[WHAT YOU ARE ASKED TO DO]: Repeat exactly the lines of the listing below, please, starting with the first and ending with the line containing "- SPOM_SPAC17A2.10C (SPAC17A2.10c), uncharacterized"; leave out the rest.

·····

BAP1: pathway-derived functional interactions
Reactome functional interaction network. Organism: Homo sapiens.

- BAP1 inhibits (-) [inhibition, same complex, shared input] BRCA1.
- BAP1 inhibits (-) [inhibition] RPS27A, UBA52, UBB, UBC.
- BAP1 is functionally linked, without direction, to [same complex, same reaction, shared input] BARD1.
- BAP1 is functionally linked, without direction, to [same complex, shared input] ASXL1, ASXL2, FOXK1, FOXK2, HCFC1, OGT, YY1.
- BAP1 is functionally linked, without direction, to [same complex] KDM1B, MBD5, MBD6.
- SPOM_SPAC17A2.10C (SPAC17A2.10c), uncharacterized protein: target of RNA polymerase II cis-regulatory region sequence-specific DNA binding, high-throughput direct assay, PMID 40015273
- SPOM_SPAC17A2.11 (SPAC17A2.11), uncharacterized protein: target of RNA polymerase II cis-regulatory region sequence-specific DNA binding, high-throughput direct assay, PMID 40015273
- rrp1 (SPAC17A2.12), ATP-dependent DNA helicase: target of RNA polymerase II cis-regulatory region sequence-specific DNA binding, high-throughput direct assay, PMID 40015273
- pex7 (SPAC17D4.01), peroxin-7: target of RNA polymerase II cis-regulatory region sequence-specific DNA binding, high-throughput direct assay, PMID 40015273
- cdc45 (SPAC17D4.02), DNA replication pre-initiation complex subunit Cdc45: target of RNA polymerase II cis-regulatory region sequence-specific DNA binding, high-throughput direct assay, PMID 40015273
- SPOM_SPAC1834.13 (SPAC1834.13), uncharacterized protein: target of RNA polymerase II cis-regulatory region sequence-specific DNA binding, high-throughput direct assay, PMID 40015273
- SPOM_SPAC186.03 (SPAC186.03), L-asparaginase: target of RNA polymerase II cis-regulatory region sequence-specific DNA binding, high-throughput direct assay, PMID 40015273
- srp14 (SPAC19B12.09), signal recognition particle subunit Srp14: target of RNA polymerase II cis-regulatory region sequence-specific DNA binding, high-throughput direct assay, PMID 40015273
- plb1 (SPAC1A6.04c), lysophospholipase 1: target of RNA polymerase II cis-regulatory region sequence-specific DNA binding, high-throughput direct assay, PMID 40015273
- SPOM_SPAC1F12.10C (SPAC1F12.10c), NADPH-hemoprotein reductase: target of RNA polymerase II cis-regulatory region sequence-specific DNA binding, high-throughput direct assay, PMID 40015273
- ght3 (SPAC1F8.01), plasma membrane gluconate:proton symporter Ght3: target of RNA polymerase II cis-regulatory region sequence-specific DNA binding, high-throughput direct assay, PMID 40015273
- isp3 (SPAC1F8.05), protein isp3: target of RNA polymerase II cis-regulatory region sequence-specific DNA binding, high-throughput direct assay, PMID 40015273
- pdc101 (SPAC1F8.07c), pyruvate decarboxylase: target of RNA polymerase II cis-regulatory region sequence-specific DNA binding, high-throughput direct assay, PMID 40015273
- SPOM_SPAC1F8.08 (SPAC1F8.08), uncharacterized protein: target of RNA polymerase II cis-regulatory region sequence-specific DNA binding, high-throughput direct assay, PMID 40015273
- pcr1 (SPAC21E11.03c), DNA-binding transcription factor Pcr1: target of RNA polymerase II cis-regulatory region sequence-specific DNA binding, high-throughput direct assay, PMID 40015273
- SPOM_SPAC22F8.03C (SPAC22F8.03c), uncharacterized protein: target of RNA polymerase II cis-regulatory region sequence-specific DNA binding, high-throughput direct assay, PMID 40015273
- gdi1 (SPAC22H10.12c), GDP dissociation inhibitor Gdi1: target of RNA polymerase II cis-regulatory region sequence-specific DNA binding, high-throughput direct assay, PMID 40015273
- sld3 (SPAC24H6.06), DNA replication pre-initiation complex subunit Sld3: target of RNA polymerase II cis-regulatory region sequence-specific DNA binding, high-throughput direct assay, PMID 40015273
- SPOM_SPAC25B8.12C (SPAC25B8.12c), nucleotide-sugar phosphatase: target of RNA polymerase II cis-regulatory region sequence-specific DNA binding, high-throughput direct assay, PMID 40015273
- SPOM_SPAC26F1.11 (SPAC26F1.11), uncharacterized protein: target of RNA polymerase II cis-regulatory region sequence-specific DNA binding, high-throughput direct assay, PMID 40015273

·····

[TASK OUTPUT]:
BAP1: pathway-derived functional interactions
Reactome functional interaction network. Organism: Homo sapiens.

- BAP1 inhibits (-) [inhibition, same complex, shared input] BRCA1.
- BAP1 inhibits (-) [inhibition] RPS27A, UBA52, UBB, UBC.
- BAP1 is functionally linked, without direction, to [same complex, same reaction, shared input] BARD1.
- BAP1 is functionally linked, without direction, to [same complex, shared input] ASXL1, ASXL2, FOXK1, FOXK2, HCFC1, OGT, YY1.
- BAP1 is functionally linked, without direction, to [same complex] KDM1B, MBD5, MBD6.
- SPOM_SPAC17A2.10C (SPAC17A2.10c), uncharacterized protein: target of RNA polymerase II cis-regulatory region sequence-specific DNA binding, high-throughput direct assay, PMID 40015273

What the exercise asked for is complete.